Arsenal will very likely not bring in a single penny for any of those players to reinvest in their eventual replacements. (Though arguably Holding could be considered Koscielny’s heir apparent). This, I imagine, is why Arsene Wenger sought after Thomas Lemar this summer. Lemar has the potential to be a Rosicky style ‘technical leader’ and, at 21 years old, he would have at least partially foreshadowed the future of Arsenal’s spine.
Granit Xhaka has impressed periodically, but he has suffered from a lack of structure in midfield. Sead Kolasinac and Hector Bellerin (assuming he does not get itchy feet) ought to have the wing-back / full-back roles on lockdown for a few years. If Aaron Ramsey signs a new deal, he can be considered a future reference player but, as I wrote last week, Ramsey and Xhaka could do with another body in midfield to consolidate their partnership.
Lacazette is both 26 years old and has arrived recently, so that is one part of the spine that Arsenal need not worry about immediately. But it is far from ideal that a fading manager with one year left on his contract will have to replace the spine of the team with very little pouring into the coffers. This summer was the perfect time for a new manager to take over for this very reason (the current coach’s competence aside). A new man would have had the opportunity to swing the axe pretty easily had he wanted to. Arsenal were ripe for a long term rebuild.
Looking at the squad now, there are too few players in the 23-26 year old age bracket. If Aaron Ramsey and even Danny Welbeck stall on new contracts, it becomes difficult to remotely imagine what this team could look like 18 months from now. The squad is certainly light of another top class central midfield option, whilst the departure of Alex Oxlade Chamberlain reveals a dearth of genuine wide options.
If Arsenal continue to deploy wing-backs, that is less of an issue. But as it stands, Theo Walcott is the only genuine wide option on the roster. With Rosicky and Chamberlain now departed and Cazorla perma-crocked, Wenger’s side lacks players that can commit opposition defences in the dribble. This is a valuable commodity for a team like Arsenal, even if only from the bench, given how often they face packed defences.
Again, this is why Thomas Lemar would have proved to be a valuable addition- especially had Alexis Sanchez left. The Chilean is the last of the Arsenal take-on merchants, but this is a skill the team could probably use from deeper areas too. Not to labour the point, but it is difficult to understand why a central midfield player did not constitute a priority in the summer transfer window.
Not least because, with the sizeable rebuild Arsene Wenger has ahead of him, doing as much of that work as possible this summer was crucial in order to spread the load.
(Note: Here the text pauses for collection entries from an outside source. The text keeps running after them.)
One subsystem of Path2Models BMID000000142159, a genome-scale metabolic model of Listeria monocytogenes SLCC2479: 3 reactions and 2 genes.
The model assigns no subsystems; reactions are grouped by the KEGG pathway of their KEGG reaction. Arrows are two-way because the pipeline did not curate directions.

1. ATP:D-glucose 6-phosphotransferase, EC 2.7.1.1, 2.7.1.2
   H(+) + beta-D-glucose 6-phosphate(2-) + ADP ⇌ ATP + D-glucopyranose  (intracellular)
   Genes: LMOSLCC2479_1399

2. FMNH2:NADP+ oxidoreductase, EC 1.5.1.-, 1.5.1.29, 1.5.1.38, 1.5.1.39
   2 H(+) + flavin mononucleotide + NADPH ⇌ FMNH2 + NADP(+)  (intracellular)
   Genes: LMOSLCC2479_2411

3. FMNH2:NAD+ oxidoreductase, EC 1.5.1.-, 1.5.1.29, 1.5.1.39, 1.5.1.41, 1.5.1.42
   2 H(+) + NADH(2-) + flavin mononucleotide ⇌ FMNH2 + NAD(+)  (intracellular)
   Genes: LMOSLCC2479_2411

Subsystem: Butirosin and neomycin biosynthesis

Had the Oxlade Chamberlain money hit Arsenal’s debit account in July, rather than 31st August, the manager could have used the cash to kickstart the reanimation of an ageing spine.
Arsenal’s key contracts are simultaneously heading for an iceberg and the players in Arsenal’s spine are growing old together (or else are scrambling for the exit door). Arsene is probably going to have to procure some dribblers but, more importantly, they will need more ‘technical leaders’ in the 23-26 year old bracket.
The significance of the task can be distilled in one terrifying sentence- Arsenal are going to have to replace Santi Cazorla, Mesut Özil and Alexis Sanchez in the same summer. The team has suffered already by not fully replacing its secondary influencers such as Arteta and Rosicky, but now the manager has to conjure up a way of supplanting his outright reference players too.